Collie J. Nicholson, for 30 years the imaginative sports information director whose marketing brought national and international fame to Grambling State University in Louisiana, died Wednesday at his home in Shreveport, La. He was 85.

The cause was heart failure, said Jane Davis, a family friend and spokeswoman.

When Nicholson was a student, Grambling was an obscure, historically black university. His education was interrupted by World War II, when he served for three years in the South Pacific as the Marine Corps’ first black war reporter.

He returned to Grambling and graduated in 1948. Ralph Jones, the president of Grambling, induced him to become the university’s first sports information director. His starting salary was $5 or $10 a week, Ms. Davis said.

The university was paying Eddie Robinson, its new football, basketball and baseball coach, $63.75 a month. Robinson went on to win 408 football games, which was an N.C.A.A. record, and send more than 200 players to the National Football League.

Nicholson wanted his football teams to travel around the nation, accompanied by the university’s high-stepping marching band. In 1968, he found sponsors for a game against Morgan State at Yankee Stadium and sold 64,000 seats. In 1974, he moved the annual game between Grambling and Southern University, previously played on their campuses, to New Orleans, named it the Bayou Classic and sold it out year after year. He promoted sellout games at Three Rivers Stadium in Pittsburgh, the Houston Astrodome and the Silverdome outside Detroit.

He also came up with the idea of Grambling playing games in Japan in 1976 and 1977.

The memories last for Doug Williams, a 1978 graduate of Grambling, who became the first African-American quarterback chosen in the first round of the N.F.L. draft. Williams, a native of Zachary, La., told The Associated Press:

“Here I was, a kid from little old Zachary, playing in Japan, Hawaii and Washington, D.C. And it was all because of Collie’s mighty pen.”

Robinson used the same word, once calling Nicholson “the man with the golden pen.”

Nicholson arranged to have the Grambling band play at three Super Bowls. The first time, Ms. Davis said, the university president had him drive to Los Angeles and gave him $150 to cover hotels, meals and gasoline for the week.

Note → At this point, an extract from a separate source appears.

Column: 12864_2019_5940_MOESM4_ESM.xls-target_blast-IBV-UPregulated_0_05; 12864_2019_5940_MOESM1_ESM.xls-IBV-UPregulated_0_05-Name
Genes (890): PAK2, NUDT21, MTCH2, PPIL4, CD99, ADGRA3, HPSE2, FH, STX8, MDGA2, PTAFR, JMJD6, RGS3, QDPR, HIRA, LEPROT, RBL2, NR0B2, CCDC27, PLEKHM2, YTHDF3, AKAP17A, FZD1, OTC, RAB43, WASF2, WDFY1, RSRC2, SNAP91, BET1, NFKBIA, HOXC6, HSPA9, ZXDC, TAF15, TBC1D20, SNRPB, PHLPP1, HMGXB3, WASF3, RMDN1, SLF1, HRH4, SREK1, MINDY4, POLR2F, CCNI, MPV17L2, TPM3, RBM25, IDH2, APTX, PBRM1, PPCS, RNGTT, SEMA7A, ATP5F1E, GGA1, PLEKHD1, RPL26L1, MTOR, ACSBG2, TTC7B, MRPL50, BACE1, CPLX4, CEP85L, WNT3, ACO1, NFATC1, GNB1, CC2D1B, ARL6IP5, WARS1, HOOK1, SFSWAP, NIPAL3, SPP1, ANXA1, DAPK2, RRAS2, MTX2, ITGB5, NMNAT3, ACSL1, SKAP2, ZMYND8, PRDX6, GORASP2, RXFP3, GTF3C1, ATG4B, DNAJC18, KITLG, UQCRQ, UPK1B, BLMH, MMP1, MRPL20, PARD6G, NDUFAF2, MLX, RXYLT1, RALB, ENPP6, PBXIP1, ZNHIT3, CYB5A, FYN, DNAH9, CRY1, DCUN1D4, SMIM11, CSTB, DHX40, PIK3CB, BHLHE23, PDGFA, IL16, ACOD1, COPS7A, SYNGR3, ETFRF1, STOM, EMC6, TPT1, PRPF19, GMDS, ATP5MC3, TSLIG1, ATP5F1B, AFG2B, RAB5C, SERPINA4, LIPA, NUP37, MGAT5, NEMP1, PRR16, TMEM60, RHOH, PNRC1, NOXA1, MASTL, SRPK1, LGALS8, LGMN, PFKP, AMPH, CYTH4, MTHFD1, PHKA1, TNFAIP2, GPN3, INF2, CALML4, TRIM65, VCP, IRF1, JADE2, FBXW11, ABCD3, SELENOS, ANKS1B, EIF4A3, CROT, ACO2, DSP, PEX6, SIX3, PRKCQ, GJB3, MED28, SRP14, SLC25A46, MGAT2, SGCG, NBEA, RPS26, MORF4L1, ATMIN, STRADB, PM20D2, CILP, B3GNT9, CEBPZ, LCN8, MAP4, ANGPT4, RBL1, CD81, PKIG, KCNK17, AMN, NABP1, DLL1, ZBTB46, TPI1, IL1RAP, EVX1, IL4I1, METTL16, F10, FASTKD5, ERG, DTD1, SMC3, ASB14, HINT3, RPS3, RPL27, SH3GLB1, POLDIP3, MGAT3, KLF7, PSMC1, GFOD1, TMEM87A, PHB2, KIF2A, GRB2, RASSF5, DDX20, NCAPG, HSP90B1, DEF6, VAMP4, PSMB2, LMBRD2, RPS10, TUBB6, MDH1, ASTN2, TMEM86A, TXNL1, CMIP, CCT5, GIN1, CLPS, DNMT1, CABP1, MRPL58, DHX37, CRLF1, ATF4, TP53RK, TAF1, SLC25A43, GABARAPL1, TUBB2B, ABITRAM, WDR53, FGB, CD274, GMEB1, HPGDS, GPR18, ERH, PUM1, SETDB2, SSR1, MRPS22, DMRT1, TNFRSF18, PDE5A, CTNNA1, TERF2, TEX9, SELENOW, MEF2A, ARHGAP12, SRPX, SNX1, EMC3, CDC34, FAAH2, TTC19, CENPN, AMBRA1, SGCB, RNF10, HPSE, SFXN1, MAP3K15, LCK, AURKAIP1, ACTL6A, SETBP1, TSKU, RPL9, CLRN1, EPAS1, MDH2, PIKFYVE, ADIPOR1, TXNDC11, ICOS, RAC3, ZDHHC7, CTSA, REP15, ARHGAP39, MXD4, PSMB4, ITPR3, EGFL6, ZNF622, KIAA0040, TMEM101, ARRDC4, AMACR, PYCR3, HNRNPDL, EIF4A2, VDAC2, SCAI, SURF6, PLEKHO2, SNRPC, LMX1B, MADCAM1, ME1, PSMD3, CHRNA9, MCCC2, WBP2, SCRN2, RUNDC3B, UBE2W, CTSH, RAP2A, THOC2, UBTD2, BFAR, SRP54, INSIG1, EMC4, LETM2, NPTXR, SLC35B2, ADK, OLFML2A, ATP6V0C, DNAJB13, OTUD1, TMLHE, HIBADH, RELCH, RPL10A, HDLBP, UBXN2A, MEP1B, NPC2, IL34, PGRMC1, ATXN10, PLA2R1, CLTB, KLF10, CPQ, COPB2, TSR1, MSC, MTERF3, PDS5A, RPL35, NANOG, KLHL40, ECI1, COTL1, TOMM34, SPI1, COMMD3, RPUSD1, TRIM2, MEMO1, HSPH1, BTBD6, TMX2, TSNAX, RTN4IP1, STARD5, EDF1, ACOT11, COXFA4, RAB33A, NCEH1, TBL2, PDP1, RPS15A, SNN, NONO, SLC66A1, PIK3R5, RIC8A, SRSF1, NXNL1, FBP1, MRPL35, IL23R, MATN3, GPSM2, GPR137B, OGT, NEBL, BLOC1S2, PSMC5, RPL38, SLC75A1, SOD1, PDCD1LG2, HMGCS1, RHOB, ZNF593, EI24, AMPD1, EXOC6, MAOB, SH2B2, FAM3D, TNFAIP8, MCUR1, BEST3, PRR11, RIN3, CD69, SSBP3, LAMTOR3, GATA2, PARP14, ATAD1, MAP3K2, DHODH, TAF5L, LDAF1, CSTA, HHEX, ZNF319, ERP29, PHKA2, PHF2, LACTB2, TPP1, COL9A1, CIRBP, LSM14A, NHERF1, TMEM38A, DNAJC15, UBE2D1, CCT6A, CEPT1, NARF, MPHOSPH6, NFKB1, CYCS, SLC7A2, PLEKHA5, LZTS2, SLC44A1, VAMP3, UBE2Q2, SASH1, ADAM33, IDH3A, PDE7B, RMI1, ANKRD60, ERC2, GCN1, MX1, POLRMT, PLOD2, MKRN1, LSS, HS6ST1, LCP1, ATL2, TTC3, NDC1, ZC3H13, BRCC3, SOCS3, TMEM156, RCN2, TMEM231, CLMP, CD55, RPE, NF1, RPL36, NFE2L2, CERK, RACK1, TMEM50A, SLC13A3, MYL3, LIMA1, LRRC40, FXYD6, TRIM47, NFIB, CDK18, SUMF1, DNAJA1, ADAT2, SMYD4, HSPA8, COMMD9, CCNC, MRPL23, STEAP1, RPS8, ZNF142, TDRD5, KCMF1, MYL12A, PRAM1, NDUFB10, HDGF, SAT1, B2M, TMEM11, LHX5, SNX2, SMAD7, JMJD1C, STBD1, SNX21, DHRS7, ABHD5, CWF19L1, SLC16A3, RBM22, TFG, PIGT, TMEM181, CFL2, DUSP15, SPRED1, MRPL22, ATP6V1G3, UBR7, MLEC, PIGN, REEP6, RPS27L, CHST13, PHKG1, HINFP, NEK10, CDC50A, FAM20C, DNAH14, CCDC14, APCDD1, PEX11G, ITGB4, ARL6IP1, EIF2B2, PIK3IP1, PIK3AP1, PGM2, POR, RPS27A, ANTXR2, MATR3, CD48, LIG3, PTPRE, CPSF7, BAIAP2L1, TRMT6, CNPPD1, NRDC, BIN2, PHACTR1, MICU2, ACAD9, HNRNPH1, PSMB1, SRSF7, ALDH2, EPYC, USF1, VLDLR, SPTAN1, RHOBTB2, CFH, RPS2, ZBTB20, ANXA6, PRORP, ISLR2, YWHAQ, USP20, ZC3H12B, SLC25A5, TNFSF11, ATP7A, ANKRD2, CPA2, MLN, KIAA1614, SCN2A, POLR1E, JUN, CYFIP1, KDM2B, PITPNM1, NEMF, SUMO3, ZNF703, GPM6A, IGSF6, MAP7D3, GPNMB, SPCS1, NCKAP5, GPR52, SLC35A4, EXOC3, DNAL4, FASTKD4, M6PR, STX16, FNDC5, HTRA1, TTC27, CTTNBP2NL, BNIP3L, RPL21, NDUFS1, SLC23A2, FSTL5, GMFB, MTPN, CHRNB3, CHMP4B, ACOT8, CHST14, SGTA, PHPT1, TPO, BCO1, VPS26B, ACTB, DCXR, TAF13, SDK2, CHMP2A, RLF, PACS2, TRIP12, ELMO3, TMEM171, MYCBPAP, CYTH3, ABHD2, IMMT, ATP5F1A, TMEM183A, NSUN2, KBTBD4, PHLDA2, CAMK4, PSAP, TMEM59, GTF3A, ATP6V1B2, RUFY1, PCYOX1L, TNFRSF13B, MDFIC, GPR176, U2SURP, ARVCF, CYB5B, CASP8, SLC1A2, HADH, NTRK1, MNT, CS, CDCA4, LDHA, SLC6A11, ARHGEF10L, SZT2, NDUFA7, SETD7, TSC22D1, PABPC1, BRF2, AMZ1, C8G, CNTN3, LAMTOR5, HSP90AA1, EXOSC10, KIF6, B4GALT1, LACC1, FOXE3, HEXB, PSMB7, OTOR, KCNC2, SLC25A3, NDUFA8, UGT8, RAC2, ATP5MC1, AGBL4, ADAMTSL2, PDCD5, TF, MRPS25, RPL15, SCPEP1, PUSL1, RLIM, NFXL1, NPY1R, RNF38, PSMA6, MPP1, RUSC1, INTS8, FLI1, MAN1B1, DDX17, CLN5, TRAF1, ANKRD13A, EEIG1, SEC61G, CTSV, CRIP1, PPID, CHST8, H3-3B, TNFRSF21, NDUFB5, RBP7, SUSD6, RSPH1, PCM1, SGK2, CKLF, ARPC3, KBTBD11, PEX16, ASS1, MAFF, CREBBP, AP3B1, TMCC1, DENND4C, RAB11B, CMPK1, NAT9, KIAA2013, PARVB, UBE2E1, MIF, TMEM9B, LRP6, CCNE1, NEDD9, RAB32, NQO1, SPAG16, PPA1, ST6GAL1, TMBIM1, AGXT2, RPL22, UBR1, SNRPE, CITED4, ANGPTL4, HHIP, TRIM39, PRPF18, CLCN7, CAPN8, C4A, FUT5, MAFB, ARSA, POSTN, GUF1, TCF7L2, TTC7A, HSPA2, SAP18, MMD, ARF6, ANKRD44, NFAT5, XCR1, RAB33B, BEND6, SMAD3, DUSP7, TGM4, AP3M1, LCP2, RPS16, TXNL4A, NXNL2, STX18, EIF4H, ABCB6, MAP3K1, NUBP2, NNT, POLR2L, INHBA, PCNA, MON2, RCOR1, COX4I1, RAB29, YBX1, SAXO1, BHLHA15, LATS2, IL17C, ATPAF1, SLC12A4, SLC9A5, SRF, SYNGR2, CWC15, ALDH3A2, PPP1CC, LTA4H, NUP42, VMP1, RAB22A, DIS3, TNS1, TOMM20, PLEKHG4, SPPL2A, MRPL15, GSTK1, BLOC1S5, VWC2L, CACNA1G, MTDH, ZEB2, PFDN2, PPIB, SRSF4, NUS1, RAD18, TIA1, SLC22A3, DOCK11, UGP2, KDM4B, BTBD1, P2RX4, FLRT2, ZYG11B, GJA1, KCNJ2, RPL7L1, ARHGAP31, SUCLA2, PDGFB, CDC20, STARD10, TTLL10, HHIPL1, DNAH3, MRPL30, DOK5, CEP112, ELK3, SNX17, ISL1, ASH2L, CCND3, ZDHHC20, IL1B, AXIN1

Column: 12864_2019_5940_MOESM4_ESM.xls-target_blast-IBV-downregulated_0_05; 12864_2019_5940_MOESM1_ESM.xls-IBV-Downregulated_0_05-Name
Genes (609): IGF2BP3, EIF2AK4, CAPZB, TSC1, GBX1, ENTPD8, HOXD10, ATN1, ATOH7, SCML4, MBD3, MOSPD2, SPRED2, RGS4, FRY, LYPD6B, AKAP1, REST, DEPTOR, CDC20B, ENPP2, MMP2, SLC13A1, SPTBN5, ATL1, CCND1, STIL, GALNT17, GZMA, EFCAB11, NAA25, MYOM2, SDSL, FAM171B, RAG2, TRHDE, SCG3, CLIP4, ARHGEF16, NTRK2, MBNL2, ZBTB43, ZDHHC4, MAP3K5, TLK1, ZBTB44, HMG20B, AGBL3, TIPRL, TTC38, FMR1NB, FNDC1, GABBR2, BCL11A, AGTR1, NAGPA, CNOT8, ELP4, ETV1, GINS3, MBLAC2, FANCF, SPSB4, TMC6, SLK, FAM193B, F13A1, FAM107A, BEND4, XKR5, COQ6, SLC6A19, FAM110C, TRRAP, STAG2, FBXO43, ZDHHC1, ERICH6, TMC3, DPP10, DHRS11, PSEN1, LEMD3, CALHM2, NKX2-5, NWD2, TMEM120B, B3GAT1, DDI2, ALDH1A1, DRC1, SLITRK3, SFMBT2, PCDH9, EPHA10, TRIM55, GABRA2, ONECUT1, IFNGR1, CCDC122, CRYBG3, GPR155, VAT1L, SCRN3, DDX50, COX11, ZEB1, TRPM1, BMP5, PFKM, NCOA2, NOL9, RPH3A, LINGO2, PLXDC1, H1-8, CYB5R2, FRMD3, TMPRSS13, CCN4, SLCO1C1, MTCL1, GAREM1, CHRNA4, DYNLL1, RGS12, LRRC38, KCTD1, BMP6, CENPW, CLVS1, FMNL2, MAPT, TYW1, GPR6, BLVRA, CSF2RA, PLCXD1, INTS6L, BDKRB1, IL1R2, SPATA18, KLF13, KMT2E, ARHGEF10, TRAF5, PRKCI, KCNB2, PSEN2, ZNF451, KMT5B, DGCR6, ASB18, KLHDC3, NIPA1, KIF3A, ESR2, KCNE2, SHISA9, VRK2, GALNT7, TCP11L1, ATP10D, NSD1, MAMDC2, ZFAT, GRIK3, OGFR, MXD1, ZC3H7A, SLC16A8, MIPOL1, NPHS2, EXOSC2, AQP7, RNF146, B4GALNT3, BMAL1, TSNARE1, ALMS1, KBTBD13, THY1, RASSF9, NRIP3, ZNF618, POU2F1, GTPBP8, RARRES1, CDKL5, DYNLRB2, H1-0, COL4A5, DKK1, PDE8B, CNOT6L, NAPB, HNF4G, PBX1, RAB3C, GLIS3, RPS6KB1, B3GALT2, ABCB10, NRIP1, PITPNM3, MTHFSD, SFRP1, SFTPA1, TUBD1, DYM, INHBB, KLHL15, TBCD, ANKRD50, BAZ2B, ARMC3, SMARCAD1, MUC2, GEN1, AARS2, IFT122, PIAS2, ANKS1A, SPPL2B, SYT8, KLHL27, CLDN1, PRL, GABRG1, ARMC10, GIPC2, IGF1, ZNF804A, ATP5MK, SNAP47, ATP6V0E1, DHRS3, ATG3, RIBC2, MDGA1, NPNT, SGSM1, PAFAH1B1, CTNNBIP1, CCNE2, THSD7A, UNC79, DGKB, THPO, CRIPT, GLMN, HDX, TUBAL3, GPR143, F13B, NEK1, SIAH1, ZMAT4, ZNF750, SLC24A3, FAM117B, TLDC2, NPSR1, AMER2, TMEM213, UBN1, CYP7A1, PCYT2, ADGRF5, VSX1, CDH9, SPNS2, CHADL, KLHDC1, GRIN1, CERS3, VPS45, GCM2, RABL3, CYTIP, KANK3, TIPIN, VCF1, PLCD3, ASB12, ASPN, FADS2, SYNE2, BEGAIN, TANK, MIEF2, SLC26A6, MTCL2, MOV10L1, NFATC2, PPIC, ZRANB3, TMIGD1, HIPK2, GYPC, PCNP, PTPN13, KREMEN1, WDR70, CLDN20, CCDC13, IGFBP2, WDR75, GPRC5A, AMY2A, LTBP2, GATA6, ITGA3, TG, ZMIZ1, COMMD2, EPB41L2, ADAMTSL3, ZHX2, CLK1, DENND5A, SUMF2, NECAB1, CTNNA3, OSBPL3, FAF1, ACTA1, SLC4A10, ZCCHC7, KCTD10, ANKFN1, SPINK5, SYT7, IL31RA, ACAD11, LNX2, MOGAT2, IFT80, ARIH2, OLAH, IDO2, DNASE1, PPHLN1, RNF216, CLDN15, ITK, PLD4, KCNK1, MYOM3, GLCE, ARL4C, GHRHR, PPM1H, DOCK1, SHQ1, DYRK1A, TMPRSS5, NEK8, VANGL2, DTNA, COX18, CYP3A7, IYD, ZMYND11, MORC3, RBM11, TERT, CXCL12, GABRG3, DIMT1, EPB41L4B, NUDT19, USP15, USH1C, SPATA2, UBXN2B, BTC, XIRP1, NDFIP2, CTLA4, LEO1, TRANK1, IDE, ELF5, SCAPER, MYOZ1, RUFY2, ODAD4, PRPH2, ABL1, CRABP1, GRIA2, MAPK11, SLC35D3, STMN2, DCUN1D1, RALGAPA2, KLHL34, RPAP2, PCSK9, E2F7, SMOC1, FBXL7, SLN, DNAL1, BORA, GTF2H4, ZC3H6, POU2AF1, TBR1, SLCO2A1, PLA2G2A, RAB3B, LRRC47, SCN1A, HS6ST3, KIRREL1, SST, MIGA1, GNA11, ASB10, PPP2R3B, SLC37A3, BICC1, MRPS30, CACNA2D2, IGFBP7, SLC41A3, WNT2, USP35, ABLIM2, ELMOD2, PDCL2, NUP210L, UGGT2, EXOC6B, RNF20, HOXA13, SLAIN2, MINAR2, CFLAR, PEX3, NLE1, GJD4, TNFAIP3, NMS, TH, CHEK2, VRTN, TENM1, ADA2, MYRIP, CA12, TPBG, TECTB, ADGRG7, CALR3, SSTR1, ANGPTL7, ABCC9, DTHD1, NT5DC1, CIT, ABHD11, EFHB, USP31, PLAC9, TSSK2, PRKAA1, BTBD3, NKAP, CA7, PTCHD3, GHR, BNC2, CSDC2, EME1, ADRA2A, LAMB4, CLDND1, VPS26C, COL20A1, ADRA1A, NME7, SH2D4B, HS1BP3, SH2D3C, NXPH3, LMNB2, TTC6, NRXN3, GHRL, CBLN2, LRRC23, BPIFB4, NCAPH, KERA, EVC2, DLX5, FRAS1, ZNF800, KIF27, CYP46A1, KLHDC10, HEY1, COL26A1, WDR17, R3HCC1, TCTN3, PDE6H, PLEKHG1, SOX30, TMEM207, MCPH1, ARL14EPL, PPEF1, ANO3, FILIP1, RAD50, ALG8, RHD, DCTD, SLC7A1, ZNHIT6, SIN3A, PELI2, WDR37, THEMIS, IFT38, RHBDD1, LPIN2, KIF17, KCTD4, CAMK1G, RNFT2, PROM1, CHPF2, FBXO39, SOCS2, ZNF385D, SNX29, SHC4, PDZK1, PRKAA2, FERMT2, RFX7, FAM133B, SLC6A13, GRAP2, MAK, AMIGO3, MYEF2, NMT2, SNX20, LGR6, EN1, MAML2, HSPB7, POP1, NPHP4, ENTR1, ABCG8, TECRL, CCDC127, WFIKKN2, HERC1, ARSH, ACR, TTC9, WEE2, CPLX2, SMU1, MLF1, SOX1, SFXN2, TMPRSS9, ESS2, ELAVL2, DGKH, RNF152, PLCG1, CHCHD6, NAPEPLD, PCLO, PEX7, FABP6, TFDP1, RIT2, CHST4, KLHL29, KIAA0825, CBLB, RC3H1, SCD5, AGR3, PEX13, MRPS6, ARHGEF37, RSPH14, FOXB1, MAT1A, PRKN, MOGAT1, ZMYM2, POPDC1, PXYLP1, BCORL1, PDE10A, TMCO1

In addition to Williams, Nicholson publicized the Grambling players Paul Younger, known as Tank, the first player in the N.F.L. from a predominantly black college; James Harris, the first African-American drafted as a quarterback; Willie Brown; Buck Buchanan; Ernie Ladd; Willie Davis and Charlie Joiner. As Harris said, “He was way ahead of his time in terms of marketing players.”

Collie James Nicholson was born July 7 , 1921, in Winfield, La. He is survived by his wife, Ophelia; a son, Carl, of Houston; a daughter, Shirley Rhodes, of Shreveport; two grandchildren and a great-grandson.

Last May, the press box at Grambling’s Eddie Robinson Stadium was named for Nicholson. In 2002, when he received the Trailblazer Award from the College Sports Information Directors of America, he said:

“I was at the right place at the right time. We had a five-year plan to make Grambling black America’s football team. Just like Notre Dame built a Catholic base, we wanted to build a black base with Grambling football.”